On Sunday, Sept. 27, Pope Francis is scheduled to visit several prisoners at the jail in Philadelphia where, until July, Lynn was incarcerated. (He is now in a state prison awaiting the outcome of an appeal.)

About a week after Sean McIlmail’s death, the Philadelphia district attorney’s office dropped its case against Brenna for lack of a witness.

“Sean suffered in silence for over a decade,” District Attorney Seth Williams, a former altar boy, said at the time. “I cannot say enough about the bravery this young man displayed in coming forward to bring these crimes to light.”

Sean told his family that he was cooperating with authorities for the sake of his nephews, Liam and Braden, with whom he chased butterflies in the yard, so what had happened to him “wouldn’t happen to these guys.”

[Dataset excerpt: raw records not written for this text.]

Glycine, serine and threonine metabolism - Caulobacter sp. NIBR1757
KEGG pathway caub00260
Organism: Caulobacter sp. NIBR1757 (Prokaryotes > Bacteria > Alphaproteobacteria > Caulobacter)
Only part of this genome's gene assignments is listed here.
Class: Metabolism > Amino acid metabolism

Serine is derived from 3-phospho-D-glycerate, an intermediate of glycolysis, and glycine is derived from serine. Threonine is an essential amino acid, which animals cannot synthesize. In bacteria and plants, threonine is derived from aspartate.

Threonine biosynthesis, aspartate => homoserine => threonine (module M00018, complete in this genome):
Step 1: L-Aspartate => 4-Phospho-L-aspartate. ATP + L-Aspartate <=> ADP + 4-Phospho-L-aspartate (R00480, EC 2.7.2.4). Catalysed by aspartate kinase: lysC (AMEJIAPC_03449).
Step 2: 4-Phospho-L-aspartate => L-Aspartate 4-semialdehyde. L-Aspartate 4-semialdehyde + Orthophosphate + NADP+ <=> 4-Phospho-L-aspartate + NADPH + H+ (R02291, EC 1.2.1.11). Catalysed by aspartate-semialdehyde dehydrogenase: asd2 (AMEJIAPC_01366).
Step 3: L-Aspartate 4-semialdehyde <=> L-Homoserine. L-Homoserine + NAD+ <=> L-Aspartate 4-semialdehyde + NADH + H+ (R01773, EC 1.1.1.3). Catalysed by homoserine dehydrogenase: hom (AMEJIAPC_01761). Alternatively: L-Homoserine + NADP+ <=> L-Aspartate 4-semialdehyde + NADPH + H+ (R01775, EC 1.1.1.3). Catalysed by homoserine dehydrogenase: hom.
Step 4: L-Homoserine => O-Phospho-L-homoserine. ATP + L-Homoserine <=> ADP + O-Phospho-L-homoserine (R01771, EC 2.7.1.39). Catalysed by homoserine kinase type II: thrB (AMEJIAPC_03918).
Step 5: O-Phospho-L-homoserine => L-Threonine. O-Phospho-L-homoserine + H2O <=> L-Threonine + Orthophosphate (R01466, EC 4.2.3.1). Catalysed by threonine synthase: thrC (AMEJIAPC_00827).

Serine biosynthesis, glycerate-3P => serine (module M00020, complete in this genome):
Step 1: 3-Phospho-D-glycerate <=> 3-Phosphonooxypyruvate. 3-Phospho-D-glycerate + NAD+ <=> 3-Phosphonooxypyruvate + NADH + H+ (R01513, EC 1.1.1.95). Catalysed by D-3-phosphoglycerate dehydrogenase / 2-oxoglutarate reductase: serA (AMEJIAPC_04182).
Step 2: 3-Phosphonooxypyruvate <=> O-Phospho-L-serine. O-Phospho-L-serine + 2-Oxoglutarate <=> 3-Phosphonooxypyruvate + L-Glutamate (R04173, EC 2.6.1.52). Catalysed by phosphoserine aminotransferase: serC (AMEJIAPC_04181).
Step 3: O-Phospho-L-serine => L-Serine. O-Phospho-L-serine + H2O <=> L-Serine + Orthophosphate (R00582, EC 3.1.3.3). Catalysed by phosphoserine phosphatase: serB (AMEJIAPC_01323).

Cysteine biosynthesis, homocysteine + serine => cysteine (module M00338, complete in this genome):
Step 1: L-Serine + L-Homocysteine => L-Cystathionine. L-Serine + L-Homocysteine <=> L-Cystathionine + H2O (R01290, EC 4.2.1.22). Catalysed by cystathionine beta-synthase: cbs (AMEJIAPC_04054).
Step 2: L-Cystathionine <=> L-Cysteine. L-Cystathionine + H2O <=> L-Cysteine + Ammonia + 2-Oxobutanoate (R01001, EC 4.4.1.1). Catalysed by cystathionine gamma-lyase: metC_2 (AMEJIAPC_04053).

Glycine cleavage system (module M00621, partly present):
Step 1: Glycine + Lipoylprotein <=> [Protein]-S8-aminomethyldihydrolipoyllysine + CO2 (R03425, EC 1.4.4.2). Catalysed by glycine cleavage system P protein (glycine dehydrogenase) subunit 1: gcvPA (AMEJIAPC_00852).
Step 2: [Protein]-S8-aminomethyldihydrolipoyllysine + Tetrahydrofolate <=> Dihydrolipoylprotein + 5,10-Methylenetetrahydrofolate + Ammonia (R04125, EC 2.1.2.10). Catalysed by glycine cleavage system T protein (aminomethyltransferase): gcvT (AMEJIAPC_00855).
Step 3: Dihydrolipoylprotein => Lipoylprotein. Dihydrolipoylprotein + NAD+ <=> Lipoylprotein + NADH + H+ (R03815, EC 1.8.1.4). Catalysed by dihydrolipoyl dehydrogenase: lpd3_1 (AMEJIAPC_01756), lpd3_2 (AMEJIAPC_04006).
Step 4: From the substrate of step 2: Glycine + Tetrahydrofolate => Ammonia + 5,10-Methylenetetrahydrofolate. Glycine + Tetrahydrofolate + NAD+ <=> 5,10-Methylenetetrahydrofolate + Ammonia + CO2 + NADH + H+ (R01221, EC 1.4.1.27). Catalysed by glycine cleavage system P protein (glycine dehydrogenase) subunit 1: gcvPA; dihydrolipoyl dehydrogenase: lpd3_1, lpd3_2; glycine cleavage system T protein (aminomethyltransferase): gcvT; glycine cleavage system H protein: gcvH (AMEJIAPC_00854).

Betaine degradation, bacteria, betaine => pyruvate (module M00975, partly present):
Step 1: Betaine => N,N-Dimethylglycine. Reaction R13016. No gene of this genome is placed on this step.
Step 2: N,N-Dimethylglycine => Sarcosine. Reaction R01564 or R01565 or R13028. No gene of this genome is placed on this step.
Step 3: Sarcosine => Glycine. Sarcosine + H2O + Oxygen <=> Glycine + Formaldehyde + Hydrogen peroxide (R00610, EC 1.5.3.1). Catalysed by sarcosine oxidase: soxA (AMEJIAPC_00605).
Step 4: Glycine <=> L-Serine. 5,10-Methylenetetrahydrofolate + Glycine + H2O <=> Tetrahydrofolate + L-Serine (R00945, EC 2.1.2.1). Catalysed by glycine hydroxymethyltransferase: glyA2 (AMEJIAPC_01818).
Step 5: L-Serine => Pyruvate. L-Serine <=> Pyruvate + Ammonia (R00220, EC 4.3.1.17, 4.3.1.19). Catalysed by L-serine dehydratase: sdaA (AMEJIAPC_03829); threonine dehydratase: thadh (AMEJIAPC_00585), tdcB (AMEJIAPC_04147).

Further reactions:
L-Threonine <=> Glycine. L-Threonine <=> Glycine + Acetaldehyde (R00751, EC 4.1.2.48). Catalysed by threonine aldolase: ltaE (AMEJIAPC_00929).
Glycine => 5-Aminolevulinate. Succinyl-CoA + Glycine <=> 5-Aminolevulinate + CoA + CO2 (R00830, EC 2.3.1.37). Catalysed by 5-aminolevulinate synthase: hemA (AMEJIAPC_01816).
Glycine <=> L-Allothreonine. L-Allothreonine <=> Glycine + Acetaldehyde (R06171, EC 4.1.2.48). Catalysed by threonine aldolase: ltaE.
L-Threonine => 2-Oxobutanoate. L-Threonine <=> 2-Oxobutanoate + Ammonia (R00996, EC 4.3.1.19). Catalysed by threonine dehydratase: thadh, tdcB.
L-Serine => L-Cysteine. L-Serine + Hydrogen sulfide <=> L-Cysteine + H2O (R00891, EC 4.2.1.22). Catalysed by cystathionine beta-synthase: cbs.
L-Serine => L-Tryptophan. L-Serine + Indoleglycerol phosphate <=> L-Tryptophan + D-Glyceraldehyde 3-phosphate + H2O (R02722, EC 4.2.1.20). Catalysed by tryptophan synthase alpha chain: trpA (AMEJIAPC_00245).
2-Phospho-D-glycerate <=> 3-Phospho-D-glycerate (R01518, EC 5.4.2.11). Catalysed by 2,3-bisphosphoglycerate-dependent phosphoglycerate mutase: gpmA (AMEJIAPC_03064).

Modules complete in this genome:
Serine biosynthesis, glycerate-3P => serine (M00020)
Cysteine biosynthesis, homocysteine + serine => cysteine (M00338)
Threonine biosynthesis, aspartate => homoserine => threonine (M00018)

A civil case, seeking reimbursement for Sean’s drug rehabilitation costs and damages for pain and suffering, is continuing.

“We plan to depose Brennan. We’ve asked for Monsignor Lynn, the bishops, a laundry list of church officials,” says Hamilton, the family attorney and a scholar of church-state legal issues. “The family is requesting an agreement of better policy. This case is not under seal, because the McIlmails have refused to sign the confidentiality agreements requested by the church. They want justice. They want to protect children. They want the world to know. And they want the church to do better.”

Discovery in the case is supposed to begin this fall, with a trial scheduled for November 2016, though the church has historically settled cases before they go to trial.

“The drug piece is unbelievably common,” says David Clohessy, national director of SNAP (Survivors Network of Those Abused by Priests). “The indirect disclosures are surprisingly common. The law enforcement involvement is painfully rare.”

The McIlmails’ anger is directed more toward the church than the priest they accuse of damaging their son.

“I’m not mad at him, because I think he’s sick,” Debbie says. “I’m angry at the church for letting him serve so long and covering it up.”

The McIlmails aren’t sure anything will bring them back to participation in the formal structure of the church. Their faith, however, remains resolute.

“We were never mad at God,” Mike says. “I pray nightly that Brennan lives a nice long life. I also pray that other victims have the courage to come forward.”

Debbie plans to be out of the region when Pope Francis visits. “If they had asked if anyone who had a child who was a victim would meet with the pope,” she says, “I would have met with him.”